The amount of water when reacting is determined from the effluent of the continuous reactor such as CSTR after the reactor reaches a steady state (e.g., after about the average reaction residence time). Generally, the concentration of water in the liquid effluent is at most about 150 ppm and desirably is at most about 125 ppm, 110 ppm, 100 ppm, 90 ppm, 80 ppm, 70 ppm, 60 ppm, 50 ppm to a trace amount of water, 1 ppm or 5 ppm of water. The amount of water in the effluent or any component added to the reactor (e.g. liquid reactants, solvent, CO, and catalyst) may be determined by any suitable method such as those known in the art. Exemplary methods may include Karl Fischer titration, gas chromatography/mass spectrometry-select ion monitoring/thermal conductivity detection, infrared spectroscopy, and the like.

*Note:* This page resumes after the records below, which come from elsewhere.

RNA polymerase in Tardiphaga robiniae 581

Genome GCF_014189415.1 (Alphaproteobacteria); 7 of 16 orthologous groups present.

- RpoA, DNA-directed RNA polymerase, alpha subunit/40 kD subunit (COG0202): HB776_RS11710 (WP_089268181.1, 343 aa)
- RpoB, DNA-directed RNA polymerase, beta subunit/140 kD subunit (COG0085): HB776_RS11890 (WP_089268273.1, 1371 aa)
- RpoC, DNA-directed RNA polymerase, beta' subunit/160 kD subunit (COG0086): HB776_RS11885 (WP_089268272.1, 1399 aa)
- RpoD, DNA-directed RNA polymerase, sigma subunit (sigma70/sigma32) (COG0568): HB776_RS17055 (WP_184511662.1, 293 aa), HB776_RS29025 (WP_175368825.1, 709 aa), HB776_RS30930 (WP_089261507.1, 299 aa)
- RpoE, DNA-directed RNA polymerase specialized sigma subunit, sigma24 family (COG1595): HB776_RS03370 (WP_184519357.1, 191 aa), HB776_RS04085 (WP_089266980.1, 181 aa), HB776_RS04115 (WP_089266985.1, 189 aa), HB776_RS07765 (WP_184516603.1, 185 aa), HB776_RS10410 (WP_184517460.1, 176 aa), HB776_RS15915 (WP_068735059.1, 266 aa), HB776_RS15925 (WP_068735058.1, 182 aa), HB776_RS16190 (WP_089265487.1, 162 aa), HB776_RS22500 (WP_093757615.1, 203 aa), HB776_RS25475 (WP_244628693.1, 195 aa), HB776_RS30095 (WP_184513842.1, 192 aa)
- RpoN, DNA-directed RNA polymerase specialized sigma subunit, sigma54 homolog (COG1508): HB776_RS24555 (WP_184512568.1, 558 aa)
- RpoZ, DNA-directed RNA polymerase, subunit K/omega (COG1758): HB776_RS11095 (WP_068732476.1, 130 aa)
Not found in this genome: RpoE (COG3343), RpoEps (COG5503), RpoF (COG1460), FliA (COG1191), RPB5 (COG2012), RPB7 (COG1095), RPB9 (COG1594), RPB11 (COG1761), RPC10 (COG1996)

The temperature of the reaction is carried out at a temperature of at least 80° C. and a sufficient pressure of CO and low catalyst concentration (e.g., sufficiently high epoxide/catalyst molar ratio) to realize the improved TON and reactor productivity. It is believed, without being limiting in any way, that to realize method without premature catalyst inactivation and reduced side reactions, sufficient pressure at elevated temperatures facilitates the desired productivity and TONs. The elevated pressure is believed to suppress side reactions by maintaining a minimum threshold pressure of CO at the catalyst reaction site decreasing the deleterious effect of water on the catalyst and reaction pathway. Generally, the operating pressure is at least about 700 psi within the reactor. Desirably, the pressure is at least 800 psi, 900 psi, 1000 psi or 1100 psi to any practicable pressure such as 2000 or 3000 psi. It is understood that the operating pressure includes other species such as ethylene oxide or nitrogen, but generally at least about 80% or 90% of the gas is carbon monoxide.


Even though a reaction temperature of about 80° C. may be sufficient, it has been discovered that even higher temperatures may be desirable to realize the desired TONs and productivity without having to recycle catalyst while still avoiding excess formation of water particularly at higher CO pressures as described above. Generally, the reaction temperature may be at least about 85° C., 90° C., 95° C., 100° C., 105° C., 110° C., 115° C., or 120° C. to about 130° C.


To realize the desired TONs and reactor productivity, generally, the concentration of the catalyst is sufficiently low, which is believed without being limiting, to minimize undesired side reactions or the production of water. Typically, the concentration of catalyst as given by the molar or equivalent ratio of liquid reactant/catalyst (liquid reactant being the epoxide, lactone or combination thereof as previously described). Desirably, the reactant is the epoxide and the reactant/catalyst molar ratio is the epoxide/catalyst ratio. The ratio is understood to mean the reactant/catalyst ratio of the epoxide and/or lactone and catalyst introduced into the continuous reactor (i.e., CSTR or plug flow reactor). Generally, the reactant/catalyst ratio is at least 1500 or greater and may be 1750, 2000 2200, 2500 or 2800 to about 50,000, 25,000 or 20,000. The reactant may be added along the length of a plug flow reactor if desired.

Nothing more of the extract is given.